Each goal was a cathartic release for everyone in attendance as Mikkel Damsgaard, Yusuf Poulsen, Andreas Christensen and Joakim Mæhle fired Denmark to a 4-1 win.
The lead up to Christensen’s thunderbolt which secured qualification was a cocktail of agonising groans and moans as Matei Safonov pulled off a remarkable double save before the Chelsea man struck from 30 yards as a glorious “SHOOOOOOOOOOOTTAAAAAARRRGGGGGGGHHHHHH” and a shower of beer came from the stands.
When something terrible happens in football, as it did with Eriksen, we’re often quick to say “football doesn’t actually matter, it’s just a game”. Yet, as the Denmark team celebrated and with many of them close to tears, it was obvious that football does matter. It matters a whole hell of a lot.
Somewhere else football matters a hell of a lot is in Hartlepool. After four years in the National League and fighting the threat of liquidation, Pools are back in the Football League after beating Torquay United on penalties in the Play-Off Final.
A lot of Boro fans have quite a soft spot for Hartlepool after they helped us to keep playing games during the dark days of ’86 and there’s plenty of crossover between fans of both clubs. That it was a former Boro lad Luke Armstrong and current Under-23s ‘keeper Brad James that provided the biggest highlights last weekend made it all the more sweeter.
Armstrong’s first half goal looked to have sealed the deal before Torquay’s smug goalie Lucas Covolan equalised in injury time. Football, bloody football eh? It really is the best.

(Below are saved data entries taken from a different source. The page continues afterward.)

BiGGr 364106_46: Transport, Inner Membrane (part 2 of 2)
Organism: Escherichia coli UTI89 (genome 364106.46)
301 reactions and 250 genes.
The model file names no subsystems; reactions are grouped by the subsystem or pathway that their identifiers have in BiGG, VMH, KEGG or MetaCyc.

161. sulfoacetate transport via ABC system (periplasm) (SULFACabcpp)
   ATP(4-) [cytosol] + H2O [cytosol] + sulfonatoacetate [periplasm] -> ADP(3-) [cytosol] + hydron [cytosol] + phosphate [cytosol] + sulfonatoacetate [cytosol]
   Genes: MBPPAJAK_00928 and MBPPAJAK_00927 and MBPPAJAK_00930

162. protoheme transport via ABC system (periplasm) (PHEMEabcpp), EC 3.6.3.41
   ATP(4-) [cytosol] + H2O [cytosol] + ferroheme b(2-) [cytosol] -> ADP(3-) [cytosol] + hydron [cytosol] + ferroheme b(2-) [periplasm] + phosphate [cytosol]
   Genes: MBPPAJAK_02291 and MBPPAJAK_02292 and MBPPAJAK_02290 and MBPPAJAK_02293 and MBPPAJAK_02294

163. L-methionine S-oxide transport via ABC system (periplasm) (METSOX1abcpp)
   ATP(4-) [cytosol] + H2O [cytosol] + L-methionine (S)-S-oxide [periplasm] -> ADP(3-) [cytosol] + hydron [cytosol] + L-methionine (S)-S-oxide [cytosol] + phosphate [cytosol]

164. isethionate transport via ABC system (periplasm) (ISETACabcpp)
   ATP(4-) [cytosol] + H2O [cytosol] + isethionate [periplasm] -> ADP(3-) [cytosol] + hydron [cytosol] + isethionate [cytosol] + phosphate [cytosol]
   Genes: (MBPPAJAK_00355 and MBPPAJAK_00356 and MBPPAJAK_00357) or (MBPPAJAK_00927 and MBPPAJAK_00928 and MBPPAJAK_00930)

165. Na+/myo-inositol symporter (periplasm) (INOSTt4pp)
   myo-inositol [periplasm] + sodium(1+) [periplasm] -> myo-inositol [cytosol] + sodium(1+) [cytosol]
   Genes: MBPPAJAK_03921

166. L-methionine R-oxide transport via ABC system (periplasm) (METSOX2abcpp)
   ATP(4-) [cytosol] + H2O [cytosol] + L-methionine (R)-S-oxide [periplasm] -> ADP(3-) [cytosol] + hydron [cytosol] + L-methionine (R)-S-oxide [cytosol] + phosphate [cytosol]

167. methanesulfonate transport via ABC system (periplasm) (MSO3abcpp)
   ATP(4-) [cytosol] + H2O [cytosol] + methanesulfonate [periplasm] -> ADP(3-) [cytosol] + hydron [cytosol] + methanesulfonate [cytosol] + phosphate [cytosol]
   Genes: MBPPAJAK_00927 and MBPPAJAK_00930 and MBPPAJAK_00928

168. maltose transport via ABC system (periplasm) (MALTabcpp), EC 3.6.3.19
   ATP(4-) [cytosol] + H2O [cytosol] + maltose [periplasm] -> ADP(3-) [cytosol] + hydron [cytosol] + maltose [cytosol] + phosphate [cytosol]
   Genes: MBPPAJAK_04265 and MBPPAJAK_04267 and MBPPAJAK_04264 and MBPPAJAK_04266

169. Mannose-6-phosphate transport via phosphate antiport (periplasm) (MAN6Pt6_2pp)
   alpha-D-mannose 6-phosphate(2-) [periplasm] + 2 phosphate [cytosol] -> alpha-D-mannose 6-phosphate(2-) [cytosol] + 2 phosphate [periplasm]
   Genes: MBPPAJAK_03909

170. Cobinamide transport via ABC system (uptake, periplasm) (CBIuabcpp), EC 3.6.3.33
   ATP(4-) [cytosol] + cobinamide [periplasm] + H2O [cytosol] -> ADP(3-) [cytosol] + cobinamide [cytosol] + hydron [cytosol] + phosphate [cytosol]
   Genes: MBPPAJAK_01756 and MBPPAJAK_00158 and MBPPAJAK_01754

171. mannitol transport via PEP:Pyr PTS (periplasm) (MNLptspp)
   D-mannitol [periplasm] + phosphonatoenolpyruvate [cytosol] -> D-mannitol 1-phosphate(2-) [cytosol] + pyruvate [cytosol]
   Genes: (MBPPAJAK_02550 and MBPPAJAK_03831 and MBPPAJAK_02551) or (MBPPAJAK_02550 and MBPPAJAK_03086 and MBPPAJAK_03085 and MBPPAJAK_02551) or (MBPPAJAK_02550 and MBPPAJAK_02845 and MBPPAJAK_02843 and MBPPAJAK_02844 and MBPPAJAK_02551)

172. NMN permease (periplasm) (NMNPtpp)
   NMN(-) [periplasm] -> NMN(-) [cytosol]
   Genes: MBPPAJAK_00689

173. Pantothenate sodium symporter (periplasm) (PNTOt4pp)
   sodium(1+) [periplasm] + (R)-pantothenate [periplasm] -> sodium(1+) [cytosol] + (R)-pantothenate [cytosol]
   Genes: MBPPAJAK_03434

174. L-proline transport via ABC system (periplasm) (PROabcpp)
   ATP(4-) [cytosol] + H2O [cytosol] + L-proline [periplasm] -> ADP(3-) [cytosol] + hydron [cytosol] + phosphate [cytosol] + L-proline [cytosol]
   Genes: MBPPAJAK_02817 and MBPPAJAK_02818 and MBPPAJAK_02819

175. Na+/Proline-L symporter (periplasm) (PROt4pp)
   sodium(1+) [periplasm] + L-proline [periplasm] -> sodium(1+) [cytosol] + L-proline [cytosol]
   Genes: MBPPAJAK_00994

176. putrescine transport via ABC system (periplasm) (PTRCabcpp), EC 3.6.3.31
   ATP(4-) [cytosol] + H2O [cytosol] + 1,4-butanediammonium [periplasm] -> ADP(3-) [cytosol] + hydron [cytosol] + phosphate [cytosol] + 1,4-butanediammonium [cytosol]
   Genes: (MBPPAJAK_00790 and MBPPAJAK_00791 and MBPPAJAK_00793 and MBPPAJAK_00792) or (MBPPAJAK_01520 and MBPPAJAK_01522 and MBPPAJAK_01521 and MBPPAJAK_01523) or (MBPPAJAK_01158 and MBPPAJAK_01159 and MBPPAJAK_01157 and MBPPAJAK_01156)

177. Adenosylcobalamin transport via ABC system (periplasm) (ADOCBLabcpp)
   cobamamide [periplasm] + ATP(4-) [cytosol] + H2O [cytosol] -> cobamamide [cytosol] + ADP(3-) [cytosol] + hydron [cytosol] + phosphate [cytosol]
   Genes: MBPPAJAK_01754 and MBPPAJAK_00158 and MBPPAJAK_01756

178. L-carnitine transport via ABC system (periplasm) (CRNabcpp)
   ATP(4-) [cytosol] + (R)-carnitine [periplasm] + H2O [cytosol] -> ADP(3-) [cytosol] + (R)-carnitine [cytosol] + hydron [cytosol] + phosphate [cytosol]
   Genes: MBPPAJAK_02819 and MBPPAJAK_02817 and MBPPAJAK_02818

179. crotonobetaine transport via ABC system (periplasm) (CTBTabcpp)
   ATP(4-) [cytosol] + (E)-4-(trimethylammonio)but-2-enoate [periplasm] + H2O [cytosol] -> ADP(3-) [cytosol] + (E)-4-(trimethylammonio)but-2-enoate [cytosol] + hydron [cytosol] + phosphate [cytosol]
   Genes: MBPPAJAK_02818 and MBPPAJAK_02817 and MBPPAJAK_02819

180. D-ribose transport via ABC system (periplasm) (RIBabcpp), EC 3.6.3.17
   ATP(4-) [cytosol] + H2O [cytosol] + D-ribofuranose [periplasm] -> ADP(3-) [cytosol] + hydron [cytosol] + phosphate [cytosol] + D-ribofuranose [cytosol]
   Genes: (MBPPAJAK_04491 and MBPPAJAK_04489 and MBPPAJAK_04490 and MBPPAJAK_04492) or (MBPPAJAK_03987 and MBPPAJAK_03988 and MBPPAJAK_03986 and MBPPAJAK_03985) or (MBPPAJAK_04343 and MBPPAJAK_04340 and MBPPAJAK_04342)

181. Glycerol-3-phosphate : phosphate antiporter (periplasm) (GLYC3Pt6pp)
   sn-glycerol 3-phosphate(2-) [periplasm] + phosphate [cytosol] -> sn-glycerol 3-phosphate(2-) [cytosol] + phosphate [periplasm]
   Genes: MBPPAJAK_02332

182. glycolate transport via sodium symport (periplasm) (GLYCLTt4pp)
   glycolate [periplasm] + sodium(1+) [periplasm] -> glycolate [cytosol] + sodium(1+) [cytosol]
   Genes: MBPPAJAK_04314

Pools were in good voice all day and the proper English sarcy cheers that followed both of Torquay’s disallowed goals were welcome returns but they saved their best until last. With the penalty shoot-out in sudden death territory, Ryan Donaldson had given the Poolies match point, Matt Buse saw his effort pushed onto the crossbar by Brad James.
As the ball clipped the bar and went away from goal, the Hartlepool end erupted. Not only had they ended their EFL exile, but they’d secured at least 12 months of extra business and trade for the local community who will be looking to bounce back from multiple lockdowns. Well done lads, you earned your party in Millenium Square.
These shoots of hope sprouting in the summer sun finally came to Teesside yesterday. While we’re still a few weeks away from being able to travel round the country following the Reds and returning to the Riverside, next season’s fixtures were released.
If you’re a great big “you play everyone twice anyway” bore, look away now.
The fixtures being announced kicks off the season because we can start to make plans. Marking down where we’re going to be spending boozy weekends or tactically putting in holidays for midweek trips.
They’ve been particularly kind to us this year. We’re at home to Forest on Boxing Day, a feisty festive fixture in front of a bumper crowd still merry on leftover Turkey and Christmas spirit. Then we’re off to Blackpool for a night or two during that mystical, magical time warp before New Year. We get to go there in August too in the League Cup for a bit of seaside sun.
The Easter weekend will be starting off in Bournemouth while a lovely Lancashire away day at Preston offers a great opportunity for the Red Army to celebrate promotion en masse (optimism wooo). It all starts down at Fulham and fingers crossed it isn’t moved to the Friday night for the TV.
There was also an audible sigh of relief in our group chat as a day out on the lash to see The Courteeners was confirmed as it coincides with Reading away. I’d rather get soaked in piss at Old Trafford Cricket Ground than go to Reading.
Despite all of this, there are still some obstacles to overcome and we can’t get ahead of ourselves but we’re close. So please, everyone keep safe and keep your heads up.
We’re nearly there, Reds. Nature is healing. Football is healing.
Now get us back in the ground so we can join in the fun.